Es indigno e indignante que un tenista legendario como Rafael Nadal, en la hora de su despedida, no pudiera jugar a cielo abierto, y sobre la superficie que ha bendecido con su magisterio. Es indigno e indignante que, por el capricho de una patulea de mequetrefes metidos a promotores, Nadal tuviera que jugar en una pista cubierta, donde nunca ha logrado descollar (como prueba su pobre ejecutoria en la Copa de Maestros). Es indigno e indignante que la casposa Copa Piqué no cambiara sus normas de chichinabo (normas inventadas y sin solera, surgidas del caletre de mequetrefes) para honrar al campeón veterano que se despedía. Es indigno e indignante que la despedida de Rafael Nadal no fuese emitida con el ringorrango que merecía por la televisión pública, para que todos los españoles pudieran verla gratis, como convenía a un acontecimiento semejante. Es indigno e indignante que la organización de la casposa Copa Piqué no se asegurase la concurrencia en Málaga de los principales rivales de Nadal –con Djokovic y Federer a la cabeza–, que tras el partido deberían haberlo arropado en la pista (como ocurrió en la Laver Cup donde se escenificó la retirada de Federer). Es indigno e indignante que las máximas autoridades que han acompañado a Rafael Nadal en sus victorias más resonantes lo dejasen en esta ocasión última solo.
Toda esta acumulación de indignantes indignidades sólo se compensa porque, al menos, el doctor Sánchez no ha destinado ni una palabra afectuosa al campeón que se retira. El mezquino silencio de semejante personajillo narcisista debe considerarlo Nadal, sin duda alguna, como un timbre de gloria e incorporarlo a su restallante palmarés en un lugar de relumbrón; pues el día de mañana, cuando contemplemos con la debida distancia estos años oprobiosos, el silencio de ese personajillo no hará sino agigantar todavía más su figura. Los aficionados al tenis hemos sido muy afortunados de disfrutar durante dos décadas del juego de Rafael Nadal y de asombrarnos con los logros inconcebibles de una personalidad deportiva de energía incontenible y una mentalidad única (sólo así se explica su hegemonía durante veinte años).
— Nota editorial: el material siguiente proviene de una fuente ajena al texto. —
2-oxoglutarate reversible transport via symport (periplasm) | H+ [cytosol] + 2-Oxoglutarate [cytosol] => H+ [periplasm] + 2-Oxoglutarate [periplasm] + 0.000932235 P [unknownCompartment4] + 0.000932235 M [unknownCompartment4] | several | - | kgtP | -
L-threonine transport via ABC system (periplasm) | ATP [cytosol] + L-Threonine [periplasm] + H2O [cytosol] => H+ [cytosol] + L-Threonine [cytosol] + ADP [cytosol] + Phosphate [cytosol] + 0.00342889 P [unknownCompartment4] + 0.00342889 M [unknownCompartment4] | several | - | livM and livG and livJ and livH and livF | -
L-threonine efflux transport via proton antiport (periplasm) | L-Threonine [cytosol] + H+ [periplasm] => H+ [cytosol] + L-Threonine [periplasm] + 0.000445274 P [unknownCompartment4] + 0.000445274 M [unknownCompartment4] | several | - | rhtA or rhtC | -
L-threonine  via sodium symport (periplasm) | Sodium [periplasm] + L-Threonine [periplasm] => L-Threonine [cytosol] + Sodium [cytosol] + 0.000861423 P [unknownCompartment4] + 0.000861423 M [unknownCompartment4] | several | - | sstT | -
L-threonine reversible transport via proton symport (periplasm) | H+ [periplasm] + L-Threonine [periplasm] => H+ [cytosol] + L-Threonine [cytosol] + 0.000968433 P [unknownCompartment4] + 0.000968433 M [unknownCompartment4] | several | - | tdcC | -
L-tryptophan reversible transport via proton symport (periplasm) | H+ [periplasm] + L-Tryptophan [periplasm] => H+ [cytosol] + L-Tryptophan [cytosol] + 0.000878363 P [unknownCompartment4] + 0.000878363 M [unknownCompartment4] | several | - | mtr or tnaB or aroP | -
L-tryptophan transport out (periplasm) | L-Tryptophan [cytosol] => L-Tryptophan [periplasm] + 0.000624878 P [unknownCompartment4] + 0.000624878 M [unknownCompartment4] | several | - | yddG | -
L-tryptophan reversible transport via proton symport (periplasm) | H+ [cytosol] + L-Tryptophan [cytosol] => H+ [periplasm] + L-Tryptophan [periplasm] + 0.000878363 P [unknownCompartment4] + 0.000878363 M [unknownCompartment4] | several | - | mtr or tnaB or aroP | -
L-tyrosine reversible transport via proton symport (periplasm) | L-Tyrosine [periplasm] + H+ [periplasm] => H+ [cytosol] + L-Tyrosine [cytosol] + 0.000848367 P [unknownCompartment4] + 0.000848367 M [unknownCompartment4] | several | - | tyrP or aroP | -
L-tyrosine transport out (periplasm) | L-Tyrosine [cytosol] => L-Tyrosine [periplasm] + 0.000624878 P [unknownCompartment4] + 0.000624878 M [unknownCompartment4] | several | - | yddG | -
L-tyrosine reversible transport via proton symport (periplasm) | H+ [cytosol] + L-Tyrosine [cytosol] => L-Tyrosine [periplasm] + H+ [periplasm] + 0.000848367 P [unknownCompartment4] + 0.000848367 M [unknownCompartment4] | several | - | tyrP or aroP | -
Uridine transport in via proton symport (periplasm) | Uridine [periplasm] + H+ [periplasm] => H+ [cytosol] + Uridine [cytosol] + 0.000861384 P [unknownCompartment4] + 0.000861384 M [unknownCompartment4] | several | - | nupG or nupC | -
Uridine transport in via proton symport (periplasm) | H+ [cytosol] + Uridine [cytosol] => Uridine [periplasm] + H+ [periplasm] + 0.000914165 P [unknownCompartment4] + 0.000914165 M [unknownCompartment4] | several | - | xapB | -
Uridine transport in via proton symport (periplasm) | Uridine [periplasm] + H+ [periplasm] => H+ [cytosol] + Uridine [cytosol] + 0.000914165 P [unknownCompartment4] + 0.000914165 M [unknownCompartment4] | several | - | xapB | -
L-valine transport via ABC system (periplasm) | L-Valine [periplasm] + ATP [cytosol] + H2O [cytosol] => H+ [cytosol] + ADP [cytosol] + Phosphate [cytosol] + L-Valine [cytosol] + 0.00342889 P [unknownCompartment4] + 0.00342889 M [unknownCompartment4] | several | - | livH and livM and livJ and livG and livF | -
L-valine transport out via proton antiport (periplasm) | H+ [periplasm] + L-Valine [cytosol] => H+ [cytosol] + L-Valine [periplasm] + 0.000755504 P [unknownCompartment4] + 0.000755504 M [unknownCompartment4] | several | - | (ygaH and ygaZ) or yjeH | -
L-valine reversible transport via proton symport (periplasm) | L-Valine [periplasm] + H+ [periplasm] => H+ [cytosol] + L-Valine [cytosol] + 0.000915532 P [unknownCompartment4] + 0.000915532 M [unknownCompartment4] | several | - | brnQ | -
Xanthosine transport via proton symport (periplasm) | H+ [periplasm] + Xanthosine [periplasm] => H+ [cytosol] + Xanthosine [cytosol] + 0.000914165 P [unknownCompartment4] + 0.000914165 M [unknownCompartment4] | several | - | xapB | -
Xanthosine transport via proton symport (periplasm) | H+ [cytosol] + Xanthosine [cytosol] => H+ [periplasm] + Xanthosine [periplasm] + 0.000914165 P [unknownCompartment4] + 0.000914165 M [unknownCompartment4] | several | - | xapB | -
Acetoacetate transport via proton symport  (periplasm) | H+ [periplasm] + Acetoacetate [periplasm] => H+ [cytosol] + Acetoacetate [cytosol] + 0.000941666 P [unknownCompartment4] + 0.000941666 M [unknownCompartment4] | several | - | atoE | -
Acetoacetate transport via proton symport  (periplasm) | H+ [cytosol] + Acetoacetate [cytosol] => H+ [periplasm] + Acetoacetate [periplasm] + 0.000941666 P [unknownCompartment4] + 0.000941666 M [unknownCompartment4] | several | - | atoE | -
L-arabinose transport via proton symport (periplasm) | H+ [periplasm] + L-Arabinose [periplasm] => H+ [cytosol] + L-Arabinose [cytosol] + 0.00102401 P [unknownCompartment4] + 0.00102401 M [unknownCompartment4] | several | - | araE | -
L-arabinose transport via proton antiport (periplasm) | H+ [periplasm] + L-Arabinose [cytosol] => H+ [cytosol] + L-Arabinose [periplasm] + 0.000842799 P [unknownCompartment4] + 0.000842799 M [unknownCompartment4] | several | - | ydeA | -
L-arabinose transport via ABC system (periplasm) | ATP [cytosol] + H2O [cytosol] + L-Arabinose [periplasm] => H+ [cytosol] + ADP [cytosol] + Phosphate [cytosol] + L-Arabinose [cytosol] + 0.000571297 P [unknownCompartment4] + 0.000571297 M [unknownCompartment4] | several | 3.6.3.17 | araH and araF and araG | -
L-arabinose transport via proton symport (periplasm) | H+ [cytosol] + L-Arabinose [cytosol] => H+ [periplasm] + L-Arabinose [periplasm] + 0.00102401 P [unknownCompartment4] + 0.00102401 M [unknownCompartment4] | several | - | araE | -
Dihydroxyacetone transport via facilitated diffusion (periplasm) | Dihydroxyacetone [periplasm] => Dihydroxyacetone [cytosol] | several | - | - | -
Dihydroxyacetone transport via facilitated diffusion (periplasm) | Dihydroxyacetone [cytosol] => Dihydroxyacetone [periplasm] | several | - | - | -
L-arginine transport via ABC system (periplasm) | ATP [cytosol] + H2O [cytosol] + L-Arginine [periplasm] => H+ [cytosol] + L-Arginine [cytosol] + ADP [cytosol] + Phosphate [cytosol] + 0.000495262 P [unknownCompartment4] + 0.000495262 M [unknownCompartment4] | several | 3.6.3.-, 3.6.3.21, 7.4.2.1 | (hisQ and hisP and argT and hisM) or (artP and artJ and artI and artQ and artM) | -
L-arginine transport out via proton antiport (cytoplasm to periplasm) | L-Arginine [cytosol] + H+ [periplasm] => H+ [cytosol] + L-Arginine [periplasm] + 0.000459183 P [unknownCompartment4] + 0.000459183 M [unknownCompartment4] | several | - | argO | -
Arginine/agmatine antiport (periplasm) | Agmatine [cytosol] + L-Arginine [periplasm] => L-Arginine [cytosol] + Agmatine [periplasm] + 0.000928094 P [unknownCompartment4] + 0.000928094 M [unknownCompartment4] | several | - | adiC | -
Arginine/agmatine antiport (periplasm) | L-Arginine [cytosol] + Agmatine [periplasm] => Agmatine [cytosol] + L-Arginine [periplasm] + 0.000928094 P [unknownCompartment4] + 0.000928094 M [unknownCompartment4] | several | - | adiC | -
Arginine/ornithine antiporter (periplasm) | Ornithine [cytosol] + L-Arginine [periplasm] => L-Arginine [cytosol] + Ornithine [periplasm] + 0.000980756 P [unknownCompartment4] + 0.000980756 M [unknownCompartment4] | several | - | ydgI | -
Arginine/ornithine antiporter (periplasm) | L-Arginine [cytosol] + Ornithine [periplasm] => Ornithine [cytosol] + L-Arginine [periplasm] + 0.000980756 P [unknownCompartment4] + 0.000980756 M [unknownCompartment4] | several | - | ydgI | -
Putrescine/ornithine antiporter (periplasm) | Putrescine [periplasm] + Ornithine [cytosol] => Ornithine [periplasm] + Putrescine [cytosol] + 0.000921199 P [unknownCompartment4] + 0.000921199 M [unknownCompartment4] | several | - | potE | -
Ornithine transport via ABC system (periplasm) | ATP [cytosol] + Ornithine [periplasm] + H2O [cytosol] => H+ [cytosol] + ADP [cytosol] + Phosphate [cytosol] + Ornithine [cytosol] + 0.000495262 P [unknownCompartment4] + 0.000495262 M [unknownCompartment4] | several | 3.6.3.21, 7.4.2.1 | hisM and hisQ and hisP and argT | -
Putrescine/ornithine antiporter (periplasm) | Ornithine [periplasm] + Putrescine [cytosol] => Putrescine [periplasm] + Ornithine [cytosol] + 0.000921199 P [unknownCompartment4] + 0.000921199 M [unknownCompartment4] | several | - | potE | -
Putrescine transport in via proton symport | Putrescine [periplasm] + H+ [periplasm] => H+ [cytosol] + Putrescine [cytosol] + 0.000921199 P [unknownCompartment4] + 0.000921199 M [unknownCompartment4] | several | - | potE or puuP or plaP | -
Putrescine transport via ABC system (periplasm) | Putrescine [periplasm] + ATP [cytosol] + H2O [cytosol] => H+ [cytosol] + ADP [cytosol] + Phosphate [cytosol] + Putrescine [cytosol] + 0.000650501 P [unknownCompartment4] + 0.000650501 M [unknownCompartment4] | several | 3.6.3.31, 7.6.2.11 | (potF and potG and potI and potH) or (ydcS and ydcU and ydcT and ydcV) or (potB and potA and potC and potD) | -
L-asparagine reversible transport via proton symport (periplasm) | H+ [periplasm] + L-Asparagine [periplasm] => H+ [cytosol] + L-Asparagine [cytosol] + 0.00107451 P [unknownCompartment4] + 0.00107451 M [unknownCompartment4] | several | - | ansP | -
L-asparagine reversible transport via proton symport (periplasm) | H+ [cytosol] + L-Asparagine [cytosol] => H+ [periplasm] + L-Asparagine [periplasm] + 0.00107451 P [unknownCompartment4] + 0.00107451 M [unknownCompartment4] | several | - | ansP | -
D-galactarte transport via proton symport, reversible (periplasm) | H+ [periplasm] + D-Galactarate [periplasm] => H+ [cytosol] + D-Galactarate [cytosol] + 0.000971008 P [unknownCompartment4] + 0.000971008 M [unknownCompartment4] | several | - | gudP or garP | -
D-galactarte transport via proton symport, reversible (periplasm) | H+ [cytosol] + D-Galactarate [cytosol] => H+ [periplasm] + D-Galactarate [periplasm] + 0.000971008 P [unknownCompartment4] + 0.000971008 M [unknownCompartment4] | several | - | gudP or garP | -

El joven rozagante que alcanzaba todas las bolas, pegándose unas carreras inverosímiles, fue mutando en un jugador maduro que ya no necesitaba correr tanto, porque aprendió a servir y a restar mucho mejor, porque logró imprimir a la pelota una altura, un peso y unos efectos endiablados, porque –en fin– logró intimidar a sus adversarios con su mera presencia y su robustez mental. Su deslucida y pobretona despedida ha sido indigna e indignante; y fiel reflejo de lo que esta España hecha unos zorros sigue siendo, tristemente, en acertada síntesis machadiana: «Un trozo de planeta por donde cruza errante la sombra de Caín».